How to complete this task: Copy the full listing, changing nothing.

Supplied information:
KCNJ5 (Homo sapiens): relations recorded in HumanCyc
The pairs below are inferred automatically from reactions and complexes. Any citations are for those, not for the pair itself.

KCNJ5 catalyses a step that follows the step catalysed by SLC24A1.
KCNJ5 catalyses a step that precedes the step catalysed by SLC24A1.
KCNJ5 controls transport of the chemical potassium(1+) [PMID 9023774, 9230439, 9452476, 9831708, 10025409, 10219239 and 51 more].
ERK cascade ( FGF signaling pathway )
Source: INOH, through Pathway Commons. Organism: Homo sapiens.
Pathway Commons derived these pairs by rule from the database's reactions. Any PMIDs belong to those reactions, and may not test the pair. Where INOH names a whole class, such as kinases, every member is listed, tested or not.

Binary relations derived from the pathway's reactions:
MAP2K1 changes the state of MAPK1 [PMID 1330321, 1381507, 3287375, 7559390, 7651428, 7898932 and 983 more]; MAPK3 [PMID 1330321, 1381507, 1835084, 3287375, 7535768, 7559390 and 1109 more].
MAP2K2 changes the state of MAPK1 [PMID 1330321, 1381507, 3287375, 7559390, 7651428, 7898932 and 154 more]; MAPK3 [PMID 1330321, 1381507, 1835084, 3287375, 7535768, 7559390 and 1099 more].
MAPK1 changes the state of ELK1 [PMID 7588619, 7889942, 8007980, 8262053, 8386592, 8477450 and 45 more]; ELK3, ETV5, ETV6, FLI1, SPI1 [PMID 15082862]; ELK4 [PMID 15082862, 15207816]; ERG [PMID 15082862, 22115753, 22497526, 23918819, 24275569, 24719451 and 4 more]; ETS1 [PMID 8552081, 8761310, 9864370, 10358095, 11739801, 11782450 and 13 more]; ETS2 [PMID 8552081, 10358095, 11782450, 15082862, 15572696, 20534573].
MAPK3 changes the state of ELK1 [PMID 7588619, 7889942, 8007980, 8262053, 8386592, 8477450 and 45 more]; ELK3, ERG, ETV5, FLI1, SPI1 [PMID 15082862]; ELK4 [PMID 9130707, 15082862, 15207816, 26028036]; ETS1 [PMID 8552081, 10358095, 11782450, 11948414, 15082862, 15572696 and 1 more]; ETS2 [PMID 8552081, 10358095, 11782450, 15082862, 15572696, 20534573]; ETV6 [PMID 12435397, 15060146, 15082862, 18022807, 18212344, 19369195 and 17 more].
MAP2K1 controls phosphorylation of MAPK1 [PMID 1330321, 1381507, 7559390, 7651428, 7898932, 7992057 and 938 more]; MAPK3 [PMID 1330321, 1381507, 1835084, 7535768, 7559390, 7651428 and 1060 more].
MAP2K2 controls phosphorylation of MAPK1 [PMID 1330321, 1381507, 7559390, 7651428, 7898932, 7992057 and 110 more]; MAPK3 [PMID 1330321, 1381507, 1835084, 7535768, 7559390, 7651428 and 1059 more].
Each of MAPK1, MAPK3 controls phosphorylation of ELK1 [PMID 7588619, 7889942, 8007980, 8262053, 8386592, 8477450 and 42 more].

Genes (14): ELK1, ELK3, ELK4, ERG, ETS1, ETS2, ETV5, ETV6, FLI1, MAP2K1, MAP2K2, MAPK1, MAPK3, SPI1
guanine nucleotide-binding protein subunit alpha-15
KEGG ortholog K04637
Symbol: GNA15

[Pathways]
- Calcium signaling pathway (map04020)
- Hormone signaling (map04081)
- Relaxin signaling pathway (map04926)
- Chagas disease (map05142)
- Amoebiasis (map05146)

[Functional classification]
- KEGG Orthology (KO) > Brite Hierarchies > Protein families: signaling and cellular processes > GTP-binding proteins
- GTP-binding proteins > Heterotrimeric G-proteins > Alpha Subunits > Alpha type 3 (Gq/11) [OT]

[Genes in model organisms]
- Homo sapiens (human): GNA15
- Mus musculus (house mouse): Gna15
- Rattus norvegicus (rat): Gna15
- Danio rerio (zebrafish): gna15.1, gna15.4

[References]
- Amatruda TT 3rd et al. G alpha 16, a G protein alpha subunit specifically expressed in hematopoietic cells. Proc Natl Acad Sci U S A 88:5587-91 (1991) PMID:1905813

Task answer:
KCNJ5 (Homo sapiens): relations recorded in HumanCyc
The pairs below are inferred automatically from reactions and complexes. Any citations are for those, not for the pair itself.

KCNJ5 catalyses a step that follows the step catalysed by SLC24A1.
KCNJ5 catalyses a step that precedes the step catalysed by SLC24A1.
KCNJ5 controls transport of the chemical potassium(1+) [PMID 9023774, 9230439, 9452476, 9831708, 10025409, 10219239 and 51 more].
ERK cascade ( FGF signaling pathway )
Source: INOH, through Pathway Commons. Organism: Homo sapiens.
Pathway Commons derived these pairs by rule from the database's reactions. Any PMIDs belong to those reactions, and may not test the pair. Where INOH names a whole class, such as kinases, every member is listed, tested or not.

Binary relations derived from the pathway's reactions:
MAP2K1 changes the state of MAPK1 [PMID 1330321, 1381507, 3287375, 7559390, 7651428, 7898932 and 983 more]; MAPK3 [PMID 1330321, 1381507, 1835084, 3287375, 7535768, 7559390 and 1109 more].
MAP2K2 changes the state of MAPK1 [PMID 1330321, 1381507, 3287375, 7559390, 7651428, 7898932 and 154 more]; MAPK3 [PMID 1330321, 1381507, 1835084, 3287375, 7535768, 7559390 and 1099 more].
MAPK1 changes the state of ELK1 [PMID 7588619, 7889942, 8007980, 8262053, 8386592, 8477450 and 45 more]; ELK3, ETV5, ETV6, FLI1, SPI1 [PMID 15082862]; ELK4 [PMID 15082862, 15207816]; ERG [PMID 15082862, 22115753, 22497526, 23918819, 24275569, 24719451 and 4 more]; ETS1 [PMID 8552081, 8761310, 9864370, 10358095, 11739801, 11782450 and 13 more]; ETS2 [PMID 8552081, 10358095, 11782450, 15082862, 15572696, 20534573].
MAPK3 changes the state of ELK1 [PMID 7588619, 7889942, 8007980, 8262053, 8386592, 8477450 and 45 more]; ELK3, ERG, ETV5, FLI1, SPI1 [PMID 15082862]; ELK4 [PMID 9130707, 15082862, 15207816, 26028036]; ETS1 [PMID 8552081, 10358095, 11782450, 11948414, 15082862, 15572696 and 1 more]; ETS2 [PMID 8552081, 10358095, 11782450, 15082862, 15572696, 20534573]; ETV6 [PMID 12435397, 15060146, 15082862, 18022807, 18212344, 19369195 and 17 more].
MAP2K1 controls phosphorylation of MAPK1 [PMID 1330321, 1381507, 7559390, 7651428, 7898932, 7992057 and 938 more]; MAPK3 [PMID 1330321, 1381507, 1835084, 7535768, 7559390, 7651428 and 1060 more].
MAP2K2 controls phosphorylation of MAPK1 [PMID 1330321, 1381507, 7559390, 7651428, 7898932, 7992057 and 110 more]; MAPK3 [PMID 1330321, 1381507, 1835084, 7535768, 7559390, 7651428 and 1059 more].
Each of MAPK1, MAPK3 controls phosphorylation of ELK1 [PMID 7588619, 7889942, 8007980, 8262053, 8386592, 8477450 and 42 more].

Genes (14): ELK1, ELK3, ELK4, ERG, ETS1, ETS2, ETV5, ETV6, FLI1, MAP2K1, MAP2K2, MAPK1, MAPK3, SPI1
guanine nucleotide-binding protein subunit alpha-15
KEGG ortholog K04637
Symbol: GNA15

[Pathways]
- Calcium signaling pathway (map04020)
- Hormone signaling (map04081)
- Relaxin signaling pathway (map04926)
- Chagas disease (map05142)
- Amoebiasis (map05146)

[Functional classification]
- KEGG Orthology (KO) > Brite Hierarchies > Protein families: signaling and cellular processes > GTP-binding proteins
- GTP-binding proteins > Heterotrimeric G-proteins > Alpha Subunits > Alpha type 3 (Gq/11) [OT]

[Genes in model organisms]
- Homo sapiens (human): GNA15
- Mus musculus (house mouse): Gna15
- Rattus norvegicus (rat): Gna15
- Danio rerio (zebrafish): gna15.1, gna15.4

[References]
- Amatruda TT 3rd et al. G alpha 16, a G protein alpha subunit specifically expressed in hematopoietic cells. Proc Natl Acad Sci U S A 88:5587-91 (1991) PMID:1905813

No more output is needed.